К Рождеству 1916 года, то есть за два месяца до Февральского переворота, императору становится очевидна поддержка правящей элитой Англии и Франции российских оппозиционеров из числа депутатов Госдумы и членов августейшей фамилии. Царский квартирмейстер генерал Воейков описал свою встречу с английским и французским послами во время рождественского приема 1917 года в Царском Селе: «На этом приеме послы – Бьюкенен и Палеолог – были неразлучны. На их вопрос о вероятном сроке окончания войны, я ответил, что, на мой взгляд, состояние армии настолько поднялось и улучшилось, что если ничего непредвиденного не произойдет, то с началом военных операций можно ожидать скорого и благополучного исхода кампании. Они мне ничего на это не ответили; но обменялись взглядами, которые на меня произвели неприятное впечатление».
Царь понимал, что единственным шансом нейтрализовать разрушительное для страны влияние союзников по коалиции Антанты Великобритании и Франции и выбить из-под оппозиции опору на общественное недовольство будет реализация наступательной военной кампании грядущей весны 1917 года.
Момент истины наставал. Авторитет Николая Второго в обществе катастрофически падал. Военные провалы на фронте, не в последнюю очередь вызванные явным и скрытым саботажем всей системы государственного военнотехнического снабжения – от производства вооружений до интендантских служб, нанесли серьезный удар по престижу императора, который взял на себя функции Верховного главнокомандующего.
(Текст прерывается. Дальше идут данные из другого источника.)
  N-Acetyl-D-galactosaminyl-(N-acetylneuraminyl)-D-galactosyl-D-glucosylceramide <=> GM3. N-Acetyl-D-galactosaminyl-(N-acetylneuraminyl)-D-galactosyl-D-glucosylceramide + H2O <=> GM3 + N-Acetyl-D-galactosamine (R04586, EC 3.2.1.52). Catalysed by hexosaminidase: 121367988, 121368628, 121373137, 121373138, 121382605, 121383489, 121383666, 121385514, 121388147, 121388284.
  5-Hydroxyindoleacetaldehyde <=> 5-Hydroxyindoleacetate. 5-Hydroxyindoleacetaldehyde + NAD+ + H2O <=> 5-Hydroxyindoleacetate + H+ + NADH (R04903, EC 1.2.1.3). Catalysed by aldehyde dehydrogenase (NAD+): 121370656, 121384796, 121392171; aldehyde dehydrogenase family 9 member A1: 121381337; aldehyde dehydrogenase family 7 member A1: 121383301.
  5-Hydroxykynurenamine <=> 4,6-Dihydroxyquinoline. 5-Hydroxykynurenamine + H2O + Oxygen <=> 4,6-Dihydroxyquinoline + Ammonia + Hydrogen peroxide + H2O (R04908, EC 1.4.3.4). Catalysed by monoamine oxidase: 121369059, 121371105, 121373375, 121379335, 121379713, 121379892, 121384561.
  5-Hydroxykynurenamine <=> 5-Hydroxykynurenine. 5-Hydroxykynurenamine + CO2 <=> 5-Hydroxykynurenine (R04909, EC 4.1.1.28). Catalysed by aromatic-L-amino-acid/L-tryptophan decarboxylase: 121383297.
  Se-Methyl-L-selenocysteine <=> Methaneselenol. Se-Methyl-L-selenocysteine + H2O <=> Pyruvate + Ammonia + Methaneselenol (R09366, EC 4.4.1.1, 4.4.1.13). Catalysed by kynurenine---oxoglutarate transaminase / cysteine-S-conjugate beta-lyase / glutamine---phenylpyruvate transaminase: 121384559; cystathionine gamma-lyase: 121374218, 121376186, 121392218.
  L-Selenocystathionine <=> Selenohomocysteine. L-Selenocystathionine + H2O <=> Selenohomocysteine + Ammonia + Pyruvate (R04941, EC 4.4.1.13). Catalysed by kynurenine---oxoglutarate transaminase / cysteine-S-conjugate beta-lyase / glutamine---phenylpyruvate transaminase: 121384559.
  Selenohomocysteine <=> L-Selenomethionine. Selenohomocysteine + 5-Methyltetrahydropteroyltri-L-glutamate <=> L-Selenomethionine + Tetrahydropteroyltri-L-glutamate (R09365, EC 2.1.1.13). Catalysed by 5-methyltetrahydrofolate--homocysteine methyltransferase: 121371408.
  L-Selenomethionine <=> Methaneselenol. L-Selenomethionine + H2O <=> Methaneselenol + Ammonia + 2-Oxobutanoate (R04770, EC 4.4.1.1). Catalysed by cystathionine gamma-lyase: 121374218, 121376186, 121392218.
  L-Selenomethionine <=> Selenomethionyl-tRNA(Met). ATP + L-Selenomethionine + tRNA(Met) <=> AMP + Diphosphate + Selenomethionyl-tRNA(Met) (R04773, EC 6.1.1.10). Catalysed by methionyl-tRNA synthetase: 121367574, 121385345.
  D-Urobilinogen <=> Bilirubin beta-diglucuronide. Bilirubin beta-diglucuronide + 2 H2O + 3 Reduced acceptor <=> D-Urobilinogen + 2 D-Glucuronate + 3 Acceptor (R04979, EC 3.2.1.31). Catalysed by beta-glucuronidase: 121367829, 121392447.
  GA1 <=> GA2. GA1 + H2O <=> GA2 + D-Galactose (R05112, EC 3.2.1.23). Catalysed by beta-galactosidase: 121381042, 121382049, 121391614.
  GA2 <=> Lactosylceramide. GA2 + H2O <=> Lactosylceramide + N-Acetyl-D-galactosamine (R03492, EC 3.2.1.52). Catalysed by hexosaminidase: 121367988, 121368628, 121373137, 121373138, 121382605, 121383489, 121383666, 121385514, 121388147, 121388284.
  trans-3-Chloroacrylic acid <=> trans-3-Chloroallyl aldehyde. trans-3-Chloroallyl aldehyde + H2O <=> trans-3-Chloroacrylic acid + 2 H+ (R05237, EC 1.2.1.3). Catalysed by aldehyde dehydrogenase (NAD+): 121370656, 121384796, 121392171.
  trans-3-Chloroallyl aldehyde <=> trans-3-Chloro-2-propene-1-ol. trans-3-Chloro-2-propene-1-ol + NAD+ <=> trans-3-Chloroallyl aldehyde + NADH + H+ (R05233, EC 1.1.1.1). Catalysed by S-(hydroxymethyl)glutathione dehydrogenase / alcohol dehydrogenase: 121378868.
  cis-3-Chloroacrylic acid <=> cis-3-Chloroallyl aldehyde. cis-3-Chloroallyl aldehyde + H2O <=> cis-3-Chloroacrylic acid + 2 H+ (R05238, EC 1.2.1.3). Catalysed by aldehyde dehydrogenase (NAD+): 121370656, 121384796, 121392171.
  cis-3-Chloroallyl aldehyde <=> cis-3-Chloro-2-propene-1-ol. cis-3-Chloro-2-propene-1-ol + NAD+ <=> cis-3-Chloroallyl aldehyde + NADH + H+ (R05234, EC 1.1.1.1). Catalysed by S-(hydroxymethyl)glutathione dehydrogenase / alcohol dehydrogenase: 121378868.
  Chloroacetic acid <=> Chloroacetaldehyde. Chloroacetaldehyde + NAD+ + H2O <=> Chloroacetic acid + NADH + H+ (R05286, EC 1.2.1.3). Catalysed by aldehyde dehydrogenase (NAD+): 121370656, 121384796, 121392171.
  cis-2-Chloro-4-carboxymethylenebut-2-en-1,4-olide <=> 2-Chloromaleylacetate. cis-2-Chloro-4-carboxymethylenebut-2-en-1,4-olide + H2O <=> 2-Chloromaleylacetate (R05511, EC 3.1.1.45). Catalysed by carboxymethylenebutenolidase: 121377351.
  1-Phosphatidyl-1D-myo-inositol 3,5-bisphosphate <=> 1-Phosphatidyl-1D-myo-inositol 3-phosphate. ATP + 1-Phosphatidyl-1D-myo-inositol 3-phosphate <=> ADP + 1-Phosphatidyl-1D-myo-inositol 3,5-bisphosphate (R05802, EC 2.7.1.150). Catalysed by 1-phosphatidylinositol-3-phosphate 5-kinase: 121387428.
  Forssman antigen <=> Globoside. H2O + Forssman antigen <=> N-Acetyl-D-galactosamine + Globoside (R05966, EC 3.2.1.49). Catalysed by alpha-N-acetylgalactosaminidase: 121374342, 121374920, 121376150, 121376283, 121376303.
  Globo-H <=> Galactosylgloboside. GDP-L-fucose + Galactosylgloboside <=> GDP + Globo-H (R05968, EC 2.4.1.69). Catalysed by galactoside 2-L-fucosyltransferase 1/2: 121367132, 121367171, 121367798, 121373000, 121373417, 121373567, 121376740, 121377211, 121377523, 121377693, 121377714, 121378014, 121378114, 121378115, 121379170, 121379733, 121382570, 121383128, 121383519, 121383834, 121383835, 121383836, 121387311, 121388888, 121389756, 121389757, 121390104, 121390458.
  Type IA glycolipid <=> IV2Fuc-Lc4Cer. UDP-N-acetyl-D-galactosamine + IV2Fuc-Lc4Cer <=> UDP + Type IA glycolipid (R06167, EC 2.4.1.40). Catalysed by histo-blood group ABO system transferase: 121392028.
  L-Allothreonine <=> Glycine. L-Allothreonine <=> Glycine + Acetaldehyde (R06171, EC 4.1.2.48). Catalysed by threonine aldolase: 121378210.
  Type II A antigen <=> IV2Fuc-nLc4Cer. UDP-N-acetyl-D-galactosamine + IV2Fuc-nLc4Cer <=> UDP + Type II A antigen (R06187, EC 2.4.1.40). Catalysed by histo-blood group ABO system transferase: 121392028.
  Gal-TypeIIA glycolipid <=> Type IIIH glycolipid. GDP-L-fucose + Gal-TypeIIA glycolipid <=> GDP + Type IIIH glycolipid (R06031, EC 2.4.1.69). Catalysed by galactoside 2-L-fucosyltransferase 1/2: 121367132, 121367171, 121367798, 121373000, 121373417, 121373567, 121376740, 121377211, 121377523, 121377693, 121377714, 121378014, 121378114, 121378115, 121379170, 121379733, 121382570, 121383128, 121383519, 121383834, 121383835, 121383836, 121387311, 121388888, 121389756, 121389757, 121390104, 121390458.
  Type IIIH glycolipid <=> Type IIIA glycolipid. UDP-N-acetyl-D-galactosamine + Type IIIH glycolipid <=> UDP + Type IIIA glycolipid (R06197, EC 2.4.1.40). Catalysed by histo-blood group ABO system transferase: 121392028.
  20-HETE <=> Arachidonate. Arachidonate + [Reduced NADPH---hemoprotein reductase] + Oxygen <=> 20-HETE + [Oxidized NADPH---hemoprotein reductase] + H2O (R07041, EC 1.14.14.80). Catalysed by long-chain fatty acid omega-monooxygenase: 121374908.
  11H-14,15-EETA <=> 15(S)-HPETE. 15(S)-HPETE <=> 11H-14,15-EETA (R07043, EC 1.14.14.1). Catalysed by cytochrome P450 family 2 subfamily J: 121374745, 121382078.
  15(S)-HPETE <=> (15S)-15-Hydroxy-5,8,11-cis-13-trans-eicosatetraenoate. 2 Glutathione + 15(S)-HPETE <=> Glutathione disulfide + (15S)-15-Hydroxy-5,8,11-cis-13-trans-eicosatetraenoate + H2O (R07035, EC 1.11.1.12). Catalysed by phospholipid-hydroperoxide glutathione peroxidase: 121376352.
  15(S)-HPETE <=> 15H-11,12-EETA (R07042, EC 1.14.14.1). Catalysed by cytochrome P450 family 2 subfamily J: 121374745, 121382078.
  15H-11,12-EETA <=> 11,12,15-THETA. 15H-11,12-EETA + H2O <=> 11,12,15-THETA (R07044, EC 1.14.14.1). Catalysed by cytochrome P450 family 2 subfamily J: 121374745, 121382078.
  11H-14,15-EETA <=> 11,14,15-THETA. 11H-14,15-EETA + H2O <=> 11,14,15-THETA (R07045, EC 1.14.14.1). Catalysed by cytochrome P450 family 2 subfamily J: 121374745, 121382078.
  19(S)-HETE <=> Arachidonate. Arachidonate + [Reduced NADPH---hemoprotein reductase] + Oxygen <=> 19(S)-HETE + [Oxidized NADPH---hemoprotein reductase] + H2O (R07046, EC 1.14.14.1, 1.14.14.80). Catalysed by cytochrome P450 family 2 subfamily J: 121374745, 121382078; long-chain fatty acid omega-monooxygenase: 121374908.
  9(10)-EpOME <=> Linoleate. Linoleate + Oxygen + NADPH + H+ <=> 9(10)-EpOME + NADP+ + H2O (R07055, EC 1.14.14.1). Catalysed by cytochrome P450 family 2 subfamily J: 121374745, 121382078; cytochrome P450 family 3 subfamily A: 121372980, 121376062, 121379748, 121381936.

В этот момент группировкой Гучкова была запущена волна слухов о тайном сговоре Николая Второго с его кузеном – кайзером враждебной Германии Вильгельмом.
Впоследствии Милюков признавался:
«Конечно, мы должны признать, что ответственность за совершающееся лежит на нас, то есть на блоке Государственной Думы. Вы знаете, что твердое решение воспользоваться войной для производства переворота принято нами вскоре после начала этой войны, знаете также, что ждать мы больше не могли, ибо знали, что в конце апреля или начале мая наша армия должна перейти в наступление, результаты коего сразу в корне прекратили бы всякие намеки на недовольство, вызвали б в стране взрыв патриотизма и ликования. История проклянет пролетариев, но она проклянет и нас, вызвавших бурю».
Будучи в Могилёве, в ставке Верховного главнокомандующего, Николай Второй откровенно делился планами военной кампании и внутриполитической стратегией с теми, кому доверял: «Новые победы на фронтах немедленно изменят соотношение сил внутри страны, и оппозицию можно будет сокрушить без труда». Царь осознавал, какую волну общественного возмущения он поднимет, если начнёт упреждающие репрессии против оппозиции без демонстрации коренного перелома на фронте. Цена такого шага была велика – он мог окончательно расшатать государственность, к тому же во время войны.